Records from a data collection:

microRNA set: AC108142.1
Species: Homo sapiens
Database: miEAA, NPInter mature

microRNAs (30):
hsa-miR-495-3p hsa-miR-202-3p hsa-miR-6884-5p hsa-miR-497-3p hsa-miR-6866-3p hsa-miR-211-3p hsa-miR-212-5p hsa-miR-27b-3p hsa-miR-195-3p hsa-miR-5688 hsa-miR-485-3p hsa-miR-34a-3p hsa-miR-449a hsa-miR-449b-3p hsa-miR-543 hsa-miR-34c-5p hsa-miR-503-3p hsa-miR-92b-3p hsa-miR-652-3p hsa-miR-205-5p hsa-miR-340-5p hsa-miR-339-5p hsa-miR-16-1-3p hsa-miR-106a-3p hsa-miR-15b-5p
hsa-miR-1298-5p hsa-miR-25-3p hsa-miR-424-5p hsa-miR-145-3p hsa-miR-204-3p
# mRNA 3'-end processing

Organism: Dictyostelium discoideum
Source: Gene Ontology annotations
Aspect: biological process
Evidence codes: IBA biological aspect of ancestor; IEA electronic annotation; ISS sequence or structural similarity

Any process involved in forming the mature 3' end of an mRNA molecule.

Genes annotated directly (3):
- pabpn1 (polyadenylate-binding protein 2): involved in, ISS
- cpsf4 (CCCH-type zinc finger-containing protein): involved in, IBA
- DDB_G0269370 (NUDIX hydrolase family protein): involved in, IEA; ISS

Genes annotated directly: involved in, IEA (8):
- DDB_G0290989 (hypothetical protein)
- DDB_G0269460 (hypothetical protein)
- cstf3 (cleavage stimulation factor subunit 3)
- pcf11 (ENTH domain-containing protein)
- DDB_G0295793 (WD40 repeat-containing protein)
- DDB_G0268502 (hypothetical protein)
- cstf1 (WD40 repeat-containing protein)
- clp1 (pre-mRNA cleavage complex subunit)

Further genes annotated to more specific terms (7):
DDB_G0277383, slbp, cpsf2, cpsf3, DDB_G0289461, DDB_G0272871, DDB_G0291015

Identifier: GO:0031124
Synonyms: mRNA 3' end processing
Parent terms: is a mRNA processing; is a RNA 3'-end processing
Child terms with annotated genes: mRNA 3'-end processing by stem-loop binding and cleavage (5); mitochondrial mRNA 3'-end processing (1); mRNA alternative polyadenylation (1); co-transcriptional mRNA 3'-end processing, cleavage and polyadenylation pathway (3)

#### Task:
Line by line, check the data above for the word "hypothetical" and state how many lines contain it. Give only the number.

#### Task result:
3